Suluboyaya iyice sardım.. Ama böyle olacağı belliydi zaten. Geçtiğimiz hafta, pek severek takip ettiğim inkstruck'ta bir suluboya çelenk tutorial'ı yayınlandı. Tamam, tam bana göre dedim, attım elimi fırçaya - ama tutun ki suluboyalarımın en sık kullandığım iki rengi, sarı ve beyaz tamamen bitmiş. Hoppala.. Ne yapacağım? Bekleyemem ki Kadıköy'e yolumun düşeceği günü ki gidip malzemelerimi tamamlayayım, hevesim kaçar. Ne yaptım; kötü bir şey. Gerektiği yerde sarı ve beyaz suluboya yerine akrilik kullandım.

Tamam şimdi ya bir kaşınız havaya kalktı ya da omuz silktiniz. Ne var yani? Ne var'ı şu ki ne suluboyayı ne de akriliği tanımamış biri olarak ikisini karıştırınca ortaya çıkan boya epey gıcık bir şeydi. Kıyamet kopmadı tabii, benim de resim yapma hevesim kursağımda kalmadı, ama yine de, benden tavsiye, karıştırmayın bunları.
Sebebi de şu: suluboya opak ve canlı, zengin bir renk elde edebiliyorsunuz. Akrilikse sert, kapatıcı ve renkler düpedüz donuk. Fırçaya aldığım karışım ne kadar sulu olursa olsun, içinde akrilik olduğundan suluboyanın akışkanlığında olmuyor, yani karışımı kağıdın üzerinde itip kakmam gerekti epey. Renklerin soluşu canımı sıktı sonra.
Yine de bunca şikayet etmeme rağmen, birkaç denemeden sonra boyanın kıvamına alıştım. O da bana alıştı herhalde..
Bu çelenk işi gerçekten hoşuma gitse de, sanırım aslında onlara bakmayı kendim yapmaktan daha çok seviyorum. Bilmiyorum, çelenk formunda açıklayamadığım, beni zorlayan bir şey var. Ya da belki o anlamadığım şeyi çözebilmek için daha da çok uğraşacağım bu işle.

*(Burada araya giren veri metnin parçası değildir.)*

Pyruvate metabolism - Pseudolactococcus paracarnosus
KEGG pathway lpaa00620
Organism: Pseudolactococcus paracarnosus (Prokaryotes > Bacteria > Bacilli > Pseudolactococcus)
Class: Metabolism > Carbohydrate metabolism

## Pyruvate oxidation, pyruvate => acetyl-CoA (module M00307, complete in this genome)
1) Pyruvate + Thiamin diphosphate => 2-(alpha-Hydroxyethyl)thiamine diphosphate. Pyruvate + Thiamin diphosphate <=> 2-(alpha-Hydroxyethyl)thiamine diphosphate + CO2 (R00014, EC 1.2.4.1). Catalysed by pyruvate dehydrogenase E1 component subunit alpha: BHS01_07450; pyruvate dehydrogenase E1 component subunit beta: BHS01_07445.
2) 2-(alpha-Hydroxyethyl)thiamine diphosphate + Enzyme N6-(lipoyl)lysine <=> [Dihydrolipoyllysine-residue acetyltransferase] S-acetyldihydrolipoyllysine + Thiamin diphosphate (R03270, EC 1.2.4.1). Catalysed by pyruvate dehydrogenase E1 component subunit alpha: BHS01_07450; pyruvate dehydrogenase E1 component subunit beta: BHS01_07445.
3) [Dihydrolipoyllysine-residue acetyltransferase] S-acetyldihydrolipoyllysine <=> Acetyl-CoA + Enzyme N6-(dihydrolipoyl)lysine. Acetyl-CoA + Enzyme N6-(dihydrolipoyl)lysine <=> CoA + [Dihydrolipoyllysine-residue acetyltransferase] S-acetyldihydrolipoyllysine (R02569, EC 2.3.1.12). Catalysed by pyruvate dehydrogenase E2 component (dihydrolipoyllysine-residue acetyltransferase): BHS01_07440.
- Alternative to steps 1-3: Pyruvate => Acetyl-CoA. Pyruvate + CoA + NAD+ <=> Acetyl-CoA + CO2 + NADH + H+ (R00209, EC 1.2.1.104). Catalysed by pyruvate dehydrogenase E1 component subunit alpha: BHS01_07450; pyruvate dehydrogenase E1 component subunit beta: BHS01_07445; dihydrolipoyl dehydrogenase: BHS01_07435; pyruvate dehydrogenase E2 component (dihydrolipoyllysine-residue acetyltransferase): BHS01_07440. Alternatively: 2 Reduced ferredoxin + Acetyl-CoA + CO2 + 2 H+ <=> 2 Oxidized ferredoxin + Pyruvate + CoA (R01196, EC 1.2.7.1). Catalysed by pyruvate-ferredoxin/flavodoxin oxidoreductase: BHS01_08160. Alternatively: Pyruvate + CoA + Oxidized flavodoxin <=> Acetyl-CoA + CO2 + Reduced flavodoxin (R10866, EC 1.2.8.1). Catalysed by pyruvate-ferredoxin/flavodoxin oxidoreductase: BHS01_08160.
4) Enzyme N6-(dihydrolipoyl)lysine <=> Enzyme N6-(lipoyl)lysine. Enzyme N6-(dihydrolipoyl)lysine + NAD+ <=> Enzyme N6-(lipoyl)lysine + NADH + H+ (R07618, EC 1.8.1.4). Catalysed by dihydrolipoyl dehydrogenase: BHS01_07435.

## Phosphate acetyltransferase-acetate kinase pathway, acetyl-CoA => acetate (module M00579, complete in this genome)
1) Acetyl-CoA <=> Acetyl phosphate. Acetyl-CoA + Orthophosphate <=> CoA + Acetyl phosphate (R00230, EC 2.3.1.8). Catalysed by phosphate acetyltransferase: BHS01_06490.
2) Acetyl phosphate <=> Acetate. ATP + Acetate <=> ADP + Acetyl phosphate (R00315, EC 2.7.2.1). Catalysed by acetate kinase: BHS01_02245.

## Further reactions
- Phosphoenolpyruvate => Pyruvate. ATP + Pyruvate <=> ADP + Phosphoenolpyruvate (R00200, EC 2.7.1.40). Catalysed by pyruvate kinase: BHS01_05060.
- Acetyl phosphate => Acetate. Acetyl phosphate + H2O <=> Acetate + Orthophosphate (R00317, EC 3.6.1.7). Catalysed by acylphosphatase: BHS01_07695.
- Acetyl-CoA + Formate <=> Pyruvate. Acetyl-CoA + Formate <=> CoA + Pyruvate (R00212, EC 2.3.1.54). Catalysed by formate C-acetyltransferase: BHS01_02600.
- Acetyl-CoA => Acetoacetyl-CoA. 2 Acetyl-CoA <=> CoA + Acetoacetyl-CoA (R00238, EC 2.3.1.9). Catalysed by acetyl-CoA C-acetyltransferase: BHS01_08655.
- (S)-Malate <=> Pyruvate. (S)-Malate + NAD+ <=> Pyruvate + CO2 + NADH + H+ (R00214, EC 1.1.1.38). Catalysed by malate dehydrogenase (oxaloacetate-decarboxylating): BHS01_05515, BHS01_05975.
- Pyruvate => Oxaloacetate. ATP + Pyruvate + HCO3- <=> ADP + Orthophosphate + Oxaloacetate (R00344, EC 6.4.1.1). Catalysed by pyruvate carboxylase: BHS01_02625.
- Acetyl-CoA => Malonyl-CoA. ATP + Acetyl-CoA + HCO3- <=> ADP + Orthophosphate + Malonyl-CoA (R00742, EC 6.4.1.2). Catalysed by acetyl-CoA carboxylase, biotin carboxylase subunit: BHS01_07375; acetyl-CoA carboxylase carboxyl transferase subunit alpha: BHS01_07365; acetyl-CoA carboxylase carboxyl transferase subunit beta: BHS01_07370; acetyl-CoA carboxylase biotin carboxyl carrier protein: BHS01_07385.
- Phosphoenolpyruvate => Pyruvate. Nucleoside triphosphate + Pyruvate <=> NDP + Phosphoenolpyruvate (R02320, EC 2.7.1.40). Catalysed by pyruvate kinase: BHS01_05060.
- (S)-Malate => (S)-Lactate. (S)-Malate <=> (S)-Lactate + CO2 (R11074, EC 4.1.1.101). Catalysed by malolactic enzyme: BHS01_08120.
- (S)-Lactate <=> Pyruvate. (S)-Lactate + NAD+ <=> Pyruvate + NADH + H+ (R00703, EC 1.1.1.27). Catalysed by L-lactate dehydrogenase: BHS01_09190, BHS01_04515.
- Acetaldehyde <=> Acetyl-CoA. Acetaldehyde + CoA + NAD+ <=> Acetyl-CoA + NADH + H+ (R00228, EC 1.2.1.10). Catalysed by acetaldehyde dehydrogenase / alcohol dehydrogenase: BHS01_10275.
- Ethanol <=> Acetaldehyde. Ethanol + NAD+ <=> Acetaldehyde + NADH + H+ (R00754, EC 1.1.1.1). Catalysed by alcohol dehydrogenase: BHS01_06685; acetaldehyde dehydrogenase / alcohol dehydrogenase: BHS01_10275; alcohol dehydrogenase, propanol-preferring: BHS01_02580, BHS01_02585.
- (R)-S-Lactoylglutathione => (R)-Lactate. (R)-S-Lactoylglutathione + H2O <=> Glutathione + (R)-Lactate (R01736, EC 3.1.2.6). Catalysed by hydroxyacylglutathione hydrolase: BHS01_08220, BHS01_08675.
- (R)-S-Lactoylglutathione <=> Methylglyoxal. (R)-S-Lactoylglutathione <=> Glutathione + Methylglyoxal (R02530, EC 4.4.1.5). Catalysed by lactoylglutathione lyase: BHS01_01835, BHS01_08680.

## Modules complete in this genome
- Phosphate acetyltransferase-acetate kinase pathway, acetyl-CoA => acetate (M00579)
- Pyruvate oxidation, pyruvate => acetyl-CoA (M00307)
# Solute transport > carrier-mediated transport > MFS superfamily > DHA-1 family > phosphate transporter (PHT5)

Organism: Oryza alta
Source: MapMan bin assignment (PLAZA 5.0)

Genes assigned to this bin (10):
- GWHGAZTO020085
- GWHGAZTO031005
- GWHGAZTO036736
- GWHGAZTO052342
- GWHGAZTO052343
- GWHGAZTO071740
- GWHGAZTO071741
- GWHGAZTO080682
- GWHGAZTO085642
- GWHGAZTO098745

Identifier: 24.2.2.2.3
Parent terms: is a Solute transport > carrier-mediated transport > MFS superfamily > DHA-1 family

Bu arada tüm bu yaprak çiçek böcekten sonra nihayet malzeme stoğumu yenileyebildim neyse ki.(Buraya kocaman bir parantez açıyorum. Ben genelde kullandığım malzemeleri özellikle sanat malzemeleri satan bir yerden alıyorum. Şu an kullandığım -sarısı ve beyazı biten- suluboya seti 12 tüp boyadan oluşan Daler Rowne. Fiyatı gayet makul, kullandığım kadarıyla kalitesinde de bir sorun yok. Bugün fırçaları, kalemleri aldıktan sonra mağazadaki çalışanlardan birine suluboya sordum. Onca çeşit boya içinde adam beni ufacık, kapağı kilitli bir dolabın önüne götürdü ve içinden bir kutu tüp boya seti çıkarıp gösterdi. Fiyat sordum. Öyle bir fiyat söyledi ki adam kalakaldım. Herhalde o kadar pahalı olduğu için kilitli dolapta tutuyorlar! "Suluboya fiyatları hep böyle mi?" diye sordum, evet, hep böyledir dedi ciddi ciddi. Başka yok mu peki? Yok. Bıraktım tabii, ama epey de bozuldum. Derken tesadüfen dükkanın bir köşesinde benim setin aynısı gördüm. Adamın gösterdiği setin fiyatının altıda biri fiyatı! Ama benim tam bir sete ihtiyacım olmadığından onu da bıraktım. Bunları "adını vermediğim ama Kadıköy deyince hangisi olduğunu muhtemelen anladığınız mağazaya gitmeyin" diye yazmadım, tabii- ama eğer Kağıtlık'ta çoğu zaman olduğu gibi kendi kendime yazmıyorsam ve bu yazıyı suluboyayla ilgilenen bir Allah'ın kulu okursa hani, böyle adamlara kanıp korkunç fiyatlar karşılığı profesyonel malzeme satın almaya kalkmasın, benden söylemesi. Uyduruk fırça hediyeli Faber Castell'in suyu mu çıktı? Çıkmamış, ben aldım, ondan biliyorum. Ama bu yazıyı henüz Faber Castell'i denemeden yazmıştım, bu hafta denedim - aşağıdaki kuşlar örnektir - ve bunun kesinlikle kötü olmasa da Daler Rowne kadar iyi olmadığını gördüm. Suluboya doğal olarak kuruduğu zaman birazcık soluyor zaten, ama tüp boyalarla yaptığım ağaç dallarında renkler gayet canlı kalmıştı. Demek ki, arada pek fazla fiyat farkı olmadığına göre bulursanız Rowne, Castell'e yeğdir. Hazır malzemelerden bahsetmişken- palet almaya da gerek yok fikrimce. Belki biraz fazla elim sıkıdır bilmiyorum, ama ben mutfak dolaplarının birinin dibinde eski bir buz kalıbı buldum, onu kullanıyorum. Maymun iştahımla her heves ettiğim şeye malzeme alacak olsam çoktan batmıştım. :)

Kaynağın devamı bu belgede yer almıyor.